Before KELLY and SETH, Circuit Judges, and KANE,**  District Judge.

After examining the briefs and appellate record, this panel has determined unanimously that oral argument would not materially assist the determination of this appeal. See Fed. R. App. P. 34(a); 10th Cir. R. 34.1.9. The case is therefore ordered submitted without oral argument.

Charles L. Myers appeals from the district court's order granting summary judgment to the government on its claims against Mr. Myers as personal guarantor of two defaulted notes also guarantied by the Small Business Administration (SBA). Though represented by counsel in the district court, Mr. Myers proceeds pro se on appeal. The district court certified its order granting summary judgment as final pursuant to Fed. R. Civ. P. 54(b), and we have jurisdiction under 28 U.S.C. 1291.

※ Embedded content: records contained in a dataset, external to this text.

AGORA2 Staphylococcus aureus subsp aureus VRS9: Cholesterol metabolism
Organism: Staphylococcus aureus subsp aureus VRS9
6 reactions and 5 genes.

reaction | equation | compartment | EC | gene rule | PMID
Dimethylallyltranstransferase | Dimethylallyl diphosphate + Isopentenyl diphosphate => Geranyl diphosphate + Diphosphate | cytosol | 2.5.1.1 | unknown gene and MQQ_RS12880 and unknown genes | -
Geranyltranstransferase | Geranyl diphosphate + Isopentenyl diphosphate => Farnesyl diphosphate + Diphosphate | cytosol | 2.5.1.10 | unknown gene and MQQ_RS12880 and unknown genes | -
farnesyl-diphosphate:farnesyl-diphosphate farnesyltransferase (4,4-diapophytoene forming) | 2 Farnesyl diphosphate => Dehydrosqualene + 2 Diphosphate | cytosol | - | MQQ_RS17995 | -
Farnesyltranstransferase | Farnesyl diphosphate + Isopentenyl diphosphate => 2-trans,6-trans,10-trans-geranylgeranyl diphosphate(3-) + Diphosphate | cytosol | 2.5.1.29 | MQQ_RS12285 or MQQ_RS12295 | -
Farnesyltranstransferase (Trans, Trans, Cis-Geranylgeranyl Diphosphate-Generating) | Farnesyl diphosphate + Isopentenyl diphosphate => Diphosphate + trans,trans,cis-Geranylgeranyl diphosphate | cytosol | 2.5.1.- | MQQ_RS11270 | -
(R)-Mevalonate:NADP+ Oxidoreductase (Coa Acylating) | CoA + (R)-mevalonate + 2 NADP+ <=> 2 H+ + Hydroxymethylglutaryl-CoA + 2 NADPH | cytosol | 1.1.1.34 | - | -
beta-Oxidation (module M00087, partly present)
(1) Palmitoyl-CoA <=> trans-Hexadec-2-enoyl-CoA. Palmitoyl-CoA + FAD <=> trans-Hexadec-2-enoyl-CoA + FADH2 (R01279, EC 1.3.3.6). Catalysed by acyl-CoA oxidase: CJ228_003575.
(2) trans-Hexadec-2-enoyl-CoA <=> (S)-3-Hydroxyhexadecanoyl-CoA. (S)-3-Hydroxyhexadecanoyl-CoA <=> trans-Hexadec-2-enoyl-CoA + H2O (R04738, EC 4.2.1.17). Catalysed by enoyl-CoA hydratase: CJ228_011680.
(3) (S)-3-Hydroxyhexadecanoyl-CoA <=> 3-Oxopalmitoyl-CoA. Reaction R04737. No gene of this genome is placed on this step.
(4) 3-Oxopalmitoyl-CoA <=> Tetradecanoyl-CoA + Acetyl-CoA. Tetradecanoyl-CoA + Acetyl-CoA <=> CoA + 3-Oxopalmitoyl-CoA (R03991, EC 2.3.1.16). Catalysed by acetyl-CoA acyltransferase: CJ228_010480.
(5) Tetradecanoyl-CoA <=> trans-Tetradec-2-enoyl-CoA. Tetradecanoyl-CoA + FAD <=> trans-Tetradec-2-enoyl-CoA + FADH2 (R03990, EC 1.3.3.6). Catalysed by acyl-CoA oxidase: CJ228_003575.
(6) trans-Tetradec-2-enoyl-CoA <=> (S)-3-Hydroxytetradecanoyl-CoA. (S)-3-Hydroxytetradecanoyl-CoA <=> trans-Tetradec-2-enoyl-CoA + H2O (R04740, EC 4.2.1.17). Catalysed by enoyl-CoA hydratase: CJ228_011680.
(7) (S)-3-Hydroxytetradecanoyl-CoA <=> 3-Oxotetradecanoyl-CoA. Reaction R04739. No gene of this genome is placed on this step.
(8) 3-Oxotetradecanoyl-CoA <=> Lauroyl-CoA + Acetyl-CoA. Lauroyl-CoA + Acetyl-CoA <=> CoA + 3-Oxotetradecanoyl-CoA (R03858, EC 2.3.1.16). Catalysed by acetyl-CoA acyltransferase: CJ228_010480.
(9) Lauroyl-CoA <=> 2-trans-Dodecenoyl-CoA. Lauroyl-CoA + FAD <=> 2-trans-Dodecenoyl-CoA + FADH2 (R03857, EC 1.3.3.6). Catalysed by acyl-CoA oxidase: CJ228_003575.
(10) 2-trans-Dodecenoyl-CoA <=> (S)-3-Hydroxydodecanoyl-CoA. (S)-3-Hydroxydodecanoyl-CoA <=> 2-trans-Dodecenoyl-CoA + H2O (R04170, EC 4.2.1.17). Catalysed by enoyl-CoA hydratase: CJ228_011680.
(11) (S)-3-Hydroxydodecanoyl-CoA <=> 3-Oxododecanoyl-CoA. Reaction R04741. No gene of this genome is placed on this step.
(12) 3-Oxododecanoyl-CoA <=> Decanoyl-CoA + Acetyl-CoA. Decanoyl-CoA + Acetyl-CoA <=> CoA + 3-Oxododecanoyl-CoA (R04742, EC 2.3.1.16). Catalysed by acetyl-CoA acyltransferase: CJ228_010480.
(13) Decanoyl-CoA <=> trans-Dec-2-enoyl-CoA. Decanoyl-CoA + FAD <=> trans-Dec-2-enoyl-CoA + FADH2 (R04754, EC 1.3.3.6). Catalysed by acyl-CoA oxidase: CJ228_003575.
(14) trans-Dec-2-enoyl-CoA <=> (S)-Hydroxydecanoyl-CoA. (S)-Hydroxydecanoyl-CoA <=> trans-Dec-2-enoyl-CoA + H2O (R04744, EC 4.2.1.17). Catalysed by enoyl-CoA hydratase: CJ228_011680.
(15) (S)-Hydroxydecanoyl-CoA <=> 3-Oxodecanoyl-CoA. Reaction R04743. No gene of this genome is placed on this step.
(16) 3-Oxodecanoyl-CoA <=> Octanoyl-CoA + Acetyl-CoA. Octanoyl-CoA + Acetyl-CoA <=> CoA + 3-Oxodecanoyl-CoA (R03778, EC 2.3.1.16). Catalysed by acetyl-CoA acyltransferase: CJ228_010480.
(17) Octanoyl-CoA <=> trans-Oct-2-enoyl-CoA. Octanoyl-CoA + FAD <=> trans-Oct-2-enoyl-CoA + FADH2 (R03777, EC 1.3.3.6). Catalysed by acyl-CoA oxidase: CJ228_003575.
(18) trans-Oct-2-enoyl-CoA <=> (S)-3-Hydroxyoctanoyl-CoA. (S)-3-Hydroxyoctanoyl-CoA <=> trans-Oct-2-enoyl-CoA + H2O (R04746, EC 4.2.1.17). Catalysed by enoyl-CoA hydratase: CJ228_011680.
(19) (S)-3-Hydroxyoctanoyl-CoA <=> 3-Oxooctanoyl-CoA. Reaction R04745. No gene of this genome is placed on this step.
(20) 3-Oxooctanoyl-CoA <=> Hexanoyl-CoA + Acetyl-CoA. Hexanoyl-CoA + Acetyl-CoA <=> CoA + 3-Oxooctanoyl-CoA (R04747, EC 2.3.1.16). Catalysed by acetyl-CoA acyltransferase: CJ228_010480.
(21) Hexanoyl-CoA <=> trans-Hex-2-enoyl-CoA. Hexanoyl-CoA + FAD <=> trans-Hex-2-enoyl-CoA + FADH2 (R04751, EC 1.3.3.6). Catalysed by acyl-CoA oxidase: CJ228_003575.
(22) trans-Hex-2-enoyl-CoA <=> (S)-Hydroxyhexanoyl-CoA. (S)-Hydroxyhexanoyl-CoA <=> trans-Hex-2-enoyl-CoA + H2O (R04749, EC 4.2.1.17). Catalysed by enoyl-CoA hydratase: CJ228_011680.
(23) (S)-Hydroxyhexanoyl-CoA <=> 3-Oxohexanoyl-CoA. Reaction R04748. No gene of this genome is placed on this step.
(24) 3-Oxohexanoyl-CoA <=> Butanoyl-CoA + Acetyl-CoA. Acetyl-CoA + Butanoyl-CoA <=> CoA + 3-Oxohexanoyl-CoA (R01177, EC 2.3.1.16, 2.3.1.9). Catalysed by acetyl-CoA C-acetyltransferase: CJ228_001660, CJ228_003585, CJ228_010480.
(25) Butanoyl-CoA <=> Crotonoyl-CoA. Butanoyl-CoA + FAD <=> FADH2 + Crotonoyl-CoA (R01175, EC 1.3.3.6). Catalysed by acyl-CoA oxidase: CJ228_003575.
(26) Crotonoyl-CoA <=> (S)-3-Hydroxybutanoyl-CoA. (S)-3-Hydroxybutanoyl-CoA <=> Crotonoyl-CoA + H2O (R03026, EC 4.2.1.17). Catalysed by enoyl-CoA hydratase: CJ228_011680.
(27) (S)-3-Hydroxybutanoyl-CoA <=> Acetoacetyl-CoA. Reaction R01975. No gene of this genome is placed on this step.
(28) Acetoacetyl-CoA <=> Acetyl-CoA. 2 Acetyl-CoA <=> CoA + Acetoacetyl-CoA (R00238, EC 2.3.1.16, 2.3.1.9). Catalysed by acetyl-CoA C-acetyltransferase: CJ228_001660, CJ228_003585, CJ228_010480.

Pentose phosphate pathway (Pentose phosphate cycle) (module M00004, partly present)
(1) beta-D-Glucose 6-phosphate <=> D-Glucono-1,5-lactone 6-phosphate. beta-D-Glucose 6-phosphate + NADP+ <=> D-Glucono-1,5-lactone 6-phosphate + NADPH + H+ (R02736, EC 1.1.1.363, 1.1.1.49). Catalysed by glucose-6-phosphate 1-dehydrogenase: zwf (CJ228_003430). Alternatively: beta-D-Glucose 6-phosphate + NAD+ <=> D-Glucono-1,5-lactone 6-phosphate + NADH + H+ (R10907, EC 1.1.1.363). Catalysed by glucose-6-phosphate 1-dehydrogenase: zwf.
(2) D-Glucono-1,5-lactone 6-phosphate <=> 6-Phospho-D-gluconate. Reaction R02035. No gene of this genome is placed on this step.
(3) 6-Phospho-D-gluconate <=> D-Ribulose 5-phosphate. 6-Phospho-D-gluconate + NADP+ <=> D-Ribulose 5-phosphate + CO2 + NADPH + H+ (R01528, EC 1.1.1.44). Catalysed by 6-phosphogluconate dehydrogenase: gndA (CJ228_002600). Alternatively: 6-Phospho-D-gluconate + NAD+ <=> D-Ribulose 5-phosphate + CO2 + NADH + H+ (R10221, EC 1.1.1.343). Catalysed by 6-phosphogluconate dehydrogenase: gndA.
(4) D-Ribulose 5-phosphate <=> D-Xylulose 5-phosphate. Reaction R01529 (rpe), as in step 4 of module M00007.
(5) From the product of step 3: D-Ribulose 5-phosphate <=> D-Ribose 5-phosphate. Reaction R01056 (CJ228_002745), as in step 5 of module M00007.
(6) D-Ribose 5-phosphate + D-Xylulose 5-phosphate <=> Sedoheptulose 7-phosphate + D-Glyceraldehyde 3-phosphate. Reaction R01641 (tkt), as in step 3 of module M00007.
(7) Sedoheptulose 7-phosphate + D-Glyceraldehyde 3-phosphate <=> D-Erythrose 4-phosphate + D-Fructose 6-phosphate. Reaction R08575 (tal), as in step 2 of module M00007.
(8) D-Erythrose 4-phosphate + D-Xylulose 5-phosphate <=> D-Fructose 6-phosphate + D-Glyceraldehyde 3-phosphate. Reaction R01067 (tkt), as in step 1 of module M00007.
(9) D-Fructose 6-phosphate <=> alpha-D-Glucose 6-phosphate. Reaction R13199 (CJ228_003435), as in step 2 of module M00001.
(10) alpha-D-Glucose 6-phosphate <=> beta-D-Glucose 6-phosphate (R02739, EC 5.3.1.9). Catalysed by glucose-6-phosphate isomerase: CJ228_003435.

Heme biosynthesis, plants and bacteria, glutamate => heme (module M00121, partly present)
(1) L-Glutamate <=> L-Glutamyl-tRNA(Glu). tRNA(Glu) + L-Glutamate + ATP <=> L-Glutamyl-tRNA(Glu) + Diphosphate + AMP (R05578, EC 6.1.1.17). Catalysed by glutamyl-tRNA synthetase: gltX (CJ228_002250), gluQRS (CJ228_010745).
(2) L-Glutamyl-tRNA(Glu) <=> (S)-4-Amino-5-oxopentanoate. L-Glutamyl-tRNA(Glu) + NADPH + H+ <=> (S)-4-Amino-5-oxopentanoate + tRNA(Glu) + NADP+ (R04109, EC 1.2.1.70). Catalysed by glutamyl-tRNA reductase: CJ228_005290.
(3) (S)-4-Amino-5-oxopentanoate <=> 5-Aminolevulinate. 5-Aminolevulinate <=> (S)-4-Amino-5-oxopentanoate (R02272, EC 5.4.3.8). Catalysed by glutamate-1-semialdehyde 2,1-aminomutase: hemL (CJ228_005235).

The district court's order explains the relevant background information regarding the defaulted notes and the guaranties, and we mention only the facts pertinent to the appeal. The primary debtor under the first note is Personal Computer Center, Inc., a company of which Mr. Myers was president and principal owner that is now in bankruptcy. The district court found Mr. Myers liable for $108,301.53 plus interest as an unconditional guarantor of this note. The only issue he raises on appeal with respect to this note is that the district court's order does not take into consideration payments made and being made by the debtor pursuant to its bankruptcy reorganization plan. Mr. Myers did not raise this issue in the district court. We generally do not address issues not raised below, particularly where, as here, the issue requires consideration of evidence not contained in the record. Lyons v. Jefferson Bank & Trust, 994 F.2d 716, 720-21 (10th Cir. 1993). We see no reason to depart from this rule here. We do note that in its response brief, the government suggests it is not seeking double recovery on the note, and will assist Mr. Myers in determining the net amount due.

The primary debtor on the second note unconditionally guarantied by Mr. Myers is Electronic Office Software, Inc., of which he was vice-president. The district court found Mr. Myers liable for the original note amount of $360,000 plus interest. He raises several issues regarding this second note.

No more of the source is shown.